Storm in a Teacup (1937, Ian Dalrymple & Victor Saville)
Honestly, even just a month after watching 78/52, Vivian Leigh did not look familiar here. I have a Vivan Leigh facial recognition problem. We both enjoyed seeing the young, fiery, sexy version of Rex Harrison, who plays an extremely principled reporter who falls for the daughter of the mayor he’s attacking in print. The mayor is the sort of cartoonishly blinkered rich asshole who finally gets in trouble for ordering the death of a poor woman’s dog. Codirector Dalrymple was better known for his writing, for which he got two oscar nominations the following year.
Poor dogless Sara Allgood, in montage-dissolve against a raging storm:

Rex and Viv:

Mayor Cecil Parker gives his big speech… have I mentioned this is set in Scotland?

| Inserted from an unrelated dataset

Genes (999): RPS3, TIE1, MYO1E, YWHAQ, DBN1, MT-CO2, TPM2, DLK1, REST, COG4, PIK3CA, RPL5, IL11, TRMT1, AKAP8L, ARF4, MAP1LC3A, RAC3, MTSS1, TET1, ANPEP, ARPC3, TFAP2C, PDCD4, CLDN7, NFE2L2, ECH1, OR51E2, TERT, FOXK2, HMMR, DOT1L, ALB, BTF3, SEMA3F, BRD4, ALK, SERPINA3, CCNE1, CDKN1A, PGAM1, RPL22, EREG, CYB5B, IGF1R, FOXA2, WEE1, FBL, SOD2, MCTS1, EZH2, TXNIP, NOTCH2, AHR, PRPS1, PFKP, TCF4, MYOF, NGF, SMARCC1, HSPA5, TBL1XR1, MACROH2A1, RAC1, RPS14, ALKBH5, RNH1, H3C1, ELK3, ACSL4, NR4A3, WNT5A, RPS27A, HOXD13, POFUT1, UGDH, RRM1, SLC38A2, ARAF, PTGS2, RPL30, PPARGC1A, CD44, RAB37, RPS5, KLF12, IL22, B4GALNT2, PLD2, GPX4, H1-5, TFAP4, DDIT4, TMEM119, IL33, CD274, LRRFIP2, FZD4, PTBP1, RACK1, ADRM1, PARP1, LIN28A, SLC25A3, DNM1L, EPHA2, STAT1, JARID2, RETN, RPL28, CENPU, HOXA11, FOXP3, USP14, PROM1, APC, ACTN4, RPL24, LCN2, DAPK1, PSMA2, PLEC, MICU1, TRIM27, CDH1, MLLT3, CD109, TGM1, KLF9, RBL1, RPL31, KDM2A, EGFR, PODXL, ALG3, USP11, RAB39A, IKBKB, COMMD1, PDHA1, CCNP, EZR, NOTCH3, BIRC5, STAT3, MVP, ADGRE2, IL6ST, SMURF2, RPS11, ARPC1B, FLII, COMP, TRIM24, PTGES, RUNX2, PCDHGA9, TEX10, S100B, LRP6, NEU2, FZD7, CBX8, CD151, PHB2, TLR4, NACA, HRAS, DDX19A, SIK2, RHOA, RYK, DLL4, INPP4B, IGF2BP1, ERCC4, TCL1A, GNL3, CTBP2, MEIS1, PPP1CA, PGF, LEF1, KLF4, CAVIN1, BTRC, IL6R, EEF1A1, DNMT3B, CDKN2A, PRKD1, HERC2, MEIS2, RPL23A, EP300, DLAT, FSCN2, SIRT1, H1-4, ALDH1A1, FAM81A, PPP1R9B, LGALS3, PRRX1, MYO5A, CLTC, SLC7A5, CAMK2A, VPS53, CUEDC2, RPL12, UBE3C, USF1, ITGAV, GRIA1, UBC, NDRG1, STUB1, CCT7, NOTCH1, CDX1, DDX41, ACTR2, EMD, ATF4, CFTR, TP63, PDHX, NPM1, ICAM3, WNT7B, PIMREG, TGFB1, SENP1, UPF1, FOLH1, TSPAN8, CAV1, SERPINF1, TWIST1, BMI1, C3, HSPA8, ACTN1, MOAP1, FTH1, ZEB2, CCL21, FPR2, PKM, CDC42, USP37, CBY1, KRT7, RNF41, MACC1, E2F2, IRAK1, EEF2, FBXW7, MOG, DDX56, LIN28B, CEBPD, ADAM17, CAV2, BTN3A3, ENG, TUFM, ROCK1, IL17B, VDAC2, TIPE1, PIK3CB, HNF4G, U2AF2, NFKB1, PTPRK, CAP1, PDE2A, HSPA9, ADAM10, MCAM, USP17L2, BIRC3, RPL3, ANXA5, DNPEP, PRPS2, VDAC1, SOHLH2, ITCH, KRT6A, HSPD1, MYL6B, CDK2, IQGAP1, PIM3, OVOL2, IL6, FOXO1, ALDOA, IGF2, SNAI1, ENO1, TRAF2, ATXN7L3B, CT45A1, S100A4, ITGB3, DUSP2, ALOX5, MUC15, DCAF6, L1CAM, PYGB, TAFAZZIN, HMGA1, ABCB1, DCTPP1, GPX1, STK4, ZMYND8, EIF5A2, CRB3, TRAF4, CDH11, PFN1, QKI, RPL9, HSP90AB1, TAS2R8, POSTN, ATOH8, B4GALNT3, PRDX2, METTL3, PSMD14, UBR5, MYH10, ACTR3, RORB, PPIB, ZG16, GATA2, VANGL1, SPOP, HNRNPH1, RSPO2, PUM2, CXCL8, CDK8, IFI27, PARK7, SLC34A2, NRP1, KITLG, AHNAK, ASIC1, GPNMB, USP13, TRAF6, EPCAM, MTDH, SHH, FAS, E2F6, HIF1A, TPM4, TNF, TCF3, SERPINE2, PRDM1, FGB, DAZL, ANXA1, CSNK2A1, TGM2, LIMA1, CAPRIN1, NME2, IL10, PIN1, MET, PER2, NFAT5, TSC1, RPL13A, GPD2, NR5A2, PCNA, BTK, CDK3, NCOA1, FSTL1, HOXB2, CANX, TCF7L2, FGG, SEC62, PLAGL2, MAGEA3, SRC, CD47, KRT1, AKT2, GJA1, RPS12, KRT13, RPL18A, ANO1, GIPC1, RPL7, RPL10, IGF1, PA2G4, TET2, KRT6B, ESR2, SQOR, MTOR, MAPK1, SLC25A22, SLC25A5, CCN3, YBX2, COL6A1, SSBP1, PDGFRA, DROSHA, CEBPB, CYSLTR1, TUBA1A, ATP2A2, TRIM8, ATP5F1A, ABCG2, RPS25, CXCR4, CFH, PTN, PTPRC, HNRNPD, CD24, MT1G, AGO2, HSPA1B, SPTAN1, MAPK3, MAP3K3, SFRP4, WNT1, GRN, FUT8, SETD5, PRKCE, PIM1, RPL23, DCLK1, KAT2B, ORAI1, TACC3, SPC25, SFRP2, JUN, MAFB, PAK1, ZC3H13, RALY, COL11A1, RAB1A, THY1, CPT1A, ANLN, MYO1C, SRF, TUBA1B, GJB6, FGF2, KMT5A, JAK2, KRT5, PDGFRB, DEPTOR, ALDH1A3, HIPK2, ZFP42, HK2, NUSAP1, RPL7A, FAT1, VTCN1, NUDT1, RIPK2, DARS1, TP53, KRT18, TGFBR2, MYO6, SNAI2, RPL26, IRS1, TMED10, SLC2A3, TGFBR1, GSN, RPL13, SREBF1, DICER1, SPRED2, VEGFA, CCN1, E2F1, SOX2, AQP3, SATB2, TRAP1, DAXX, TAS2R10, TRIM37, SMAD3, RBCK1, PDK4, HLA-C, ACVR1, NTN1, SCD, CEACAM5, H2AC4, ARID1A, MYH9, CALM2, ITGA6, SOX9, HMGB1, FOS, CARD10, BCL2L2, ITGA8, PHGDH, MYL9, HNRNPA1, RECK, WNT10B, AR, INS, SH3GL3, DVL1, YAP1, TUG1, FGFR1, AKT1, TNFRSF11A, LMNA, FOXF2, MAPK8, TCOF1, PTK7, RAD23A, NFIX, RCOR2, KMT2A, ITGA7, DOCK7, SSR4, RELA, ATXN3, SIRT2, LDHA, TUNAR, IBSP, PDIA3, NR2E1, TRAF3, BMP2, UCHL5, KCTD12, EEF1G, RPL10A, DDX3X, CCDC88A, LGALS1, SP3, ACTB, PPP1R12A, SNRPB, KRT19, HDAC11, GRK2, ANXA2, PRDX3, GLI3, SIRT3, PARP4, TRABD, MTAP, HNF1B, EPO, RPL27A, RB1, PSMD10, RPS13, BCL11A, CTNNBIP1, HNRNPC, P4HB, PPP1CC, FBXO11, APLN, RDX, ILF3, KRT9, KCNN4, RARA, USP47, AXL, GDF15, MAD2L1, ECM1, YBX1, HNRNPK, DHX9, WWP1, TUFT1, TRIM17, STK11, NEDD4L, PSMD2, MBD6, PIGR, PCGF1, NTNG2, BCAP31, COPS6, GPRC5A, CTTN, VASP, RAP1B, FOXM1, RPS16, PCMT1, PCLAF, WNT3A, GATA3, TSC22D4, CAPZB, CENPK, RPL14, GLS, HMOX1, LRRFIP1, RFC4, JMJD8, LAMTOR3, HSP90AA1, RPS19, RALB, CORO1C, SOX15, HGF, HSPB1, EGR1, POU5F1, MYH2, LGR5, ELAVL1, GAB2, COPA, ERCC1, CAMK2G, CTAG1B, IMMT, TFDP1, RPL19, S100A9, KLF2, KDM6A, FRK, SOCS3, CCL2, UBE2O, ACTBL2, PLA2G2A, RPL27, VDR, TRIM2, ID2, PDCD1, FBP1, NR2F2, AKT3, IDH1, TFAP2A, CREB1, PPIA, TCP1, DYRK1A, SPP1, LOXL1, GATA6, S100A10, GABRP, GSK3B, FUT1, SLC25A1, G6PD, TSPAN5, B2M, RPL35A, RASSF1, GNAS, RAF1, MSI2, ITGA5, PRDM14, SOCS6, MYL12A, BCL2L1, F3, MELK, CRIPTO, RPN1, RNF220, GSTP1, NANOGP8, TET3, APOA1, CD163, CRACD, ELAPOR1, MDM2, NEFL, PRDX1, SIX1, RPL11, SRGN, TFCP2, PDGFA, TUSC3, RAB11B, PFN2, FOXQ1, CENPW, KRT17, CLEC4G, MMP10, CDK4, ASB6, TARDBP, PLK1, RPL8, RIGI, MGP, FSCN1, PRMT1, PLAU, TPM3, HSP90B1, CHD4, IL32, XRCC6, ST3GAL4, SPTBN1, ENPEP, YWHAZ, EED, MUC1, TNFSF11, KDM4C, FZD5, RPS7, KDM5B, NLK, MYL6, KLF5, PTEN, FZD6, SDCBP, EFNA3, MRPS18B, ACTC1, PPA1, NANOG, STARD13, S100A11, PIAS3, PRKDC, ASPM, H2AZ1, OTUB1, DPYSL2, RBPJ, ESM1, IFI44L, PHB1, AGER, RPLP0, TPM1, ATM, FGF4, HDAC1, CCND2, WIF1, CALR, REG4, SRSF3, THBS1, SFPQ, GAPDHS, ALG8, KRT14, ONECUT2, TUBB3, PARP3, CDK1, HNRNPM, OLFM4, LPCAT1, ABHD5, CCN2, RBM38, GLI1, PFKFB4, CTNNAL1, USP22, ATAD2, NODAL, CLIC1, TIMM50, SIX6, NES, GPX3, ESR1, ITGB1, KRT10, USP8, SLC16A3, FOXO3, CAPZA1, RPL4, USP7, HDAC7, RNF128, ROR1, SLC7A11, XBP1, NME1, JAG1, FXR1, IGF2BP3, MYO1B, AMD1, TOP1, HMGA2, ISG15, MRTFA, UCHL1, EPG5, IL20RA, ZNRF1, ITGA3, CARD11, KLHL22, RPL35, SP7, KRT8, HDAC2, CCR7, PFKFB3, KHDRBS3, PSPC1, IL17RB, BAMBI, GNB1, KRT2, EHMT2, NRAS, TUBB4B, HNRNPU, TRIM28, CD59, SMO, NRBP1, GAPDH, EIF4A2, ID4, STK3, PRMT5, ARPC2, RPS26, SMARCA4, FNDC3B, PTCH1, PTTG1, KIT, DVL3, VIM, CTNNB1, XRCC5, BAG2, HNRNPA2B1, HES1, TNC, ZIC5, MYH7, RPL17, RASAL2, SOX12, TRIB3, NEXN, ERBB2, NCOA3, KRAS, DNMT1, MYH14, CDX2, FKBP5, RPS3A, C7, LETM1, NT5E, SALL1, PABPC4, DPP4, SHOX2, BRAF, RPS20, SMAD2, AXIN2, SALL4, LCK, CPA4, EPAS1, GRHL2, TMOD3, AGR3, IL17A, TMSB4X, PPARD, MBNL1, TSPAN15, IL22RA1, PROK2, GCM1, CFL1, ITPR3, ERLIN1, RPN2, GJB2, YY1, FASN, NUCLEOLIN, TM4SF1, TCF7, HHIP, PSMD4, BEX1, FBXL2, KDM3A, TDO2, PTK2B, CTCFL, TRIM21, USP1, PDZD7, USP21, TNFAIP1, CDK12, FGF20, ACLY, GLI2, WWTR1, LIF, CHTOP, MAOA, KIF11, SFRP1, KDM1A, ABCD3, ILK, IKZF1, WWOX, HDAC3, EML4, FTO, TFRC, ATF6, USP4, DDX39B, EHMT1, CYP4Z1, FLNB, ATP5F1B, MYC, RBL2, LNX1, RBP1, DIDO1, TUBB
Column: EHF2-12-250-s001.xlsx-Sheet1-ZEB1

Call Me By Your Name (2017, Luca Guadagnino)
At the time I saw this, both movies playing the Ross were oscar-nominated period pieces starring Michael Stuhlbarg. I liked him as the Russian spy, but as an archaeology professor distracted by his work, he didn’t have as much to do here… until the end, when he gives a hell of a monologue and we realize he wasn’t as distracted as he seemed. I wouldn’t have gone to see the lazy sunny movie where the bored vacationing rich kid falls for an older boy but it kept topping critic lists and I loved Guadagnino’s last fast-cutting high-energy vacation movie, so was wondering how he’d play it this time. While nothing much was happening on the seduction front, teen idol Timothée Chalamet dating and dodging local girls, I nerded out over the editing style, still with the attentive cutting but making room for some lovely long takes. Meanwhile, Chalamet finally gets his older boy (Armie Hammer) and runs off with him for a couple days, then returns home a mess… Stuhlbarg monologue, a long stare into the fireplace, and the beauty of the damned thing snuck up on me.
Dawson City: Frozen Time (2016, Bill Morrison)
A treasure trove of film prints, largely of silent movies thought long-lost, were discovered buried in Dawson City, but the films weren’t any good – dramas so generic that Morrison has fun editing together scenes from them, changing the source film with every shot and showing how it still coheres. So rather than spotlight the films on their own merit, we follow the fascinating story of Dawson City, its famous former residents and unfamous locals, illustrating this history lesson with clips from the discovered films and others, and showcasing some astounding glass-plate photography from the era under discussion. And of course we’re not limited to the most well-preserved films – different kinds of decay and destruction are discussed and displayed. Dawson City was a primary Canadian gold rush town, so it’s full of sordid and enterprising stories, and he sidetracks into any exciting bit for as long as it takes. Exciting is relative, though – Bill’s into drawing things out, slowing them down to the wavelength of the great Alex Somers (Sigur Rós) score, my favorite yet in a Morrison movie. What could’ve been a one-hour informational PBS special becomes a two-hour feature, and Katy wanted things to move more quickly.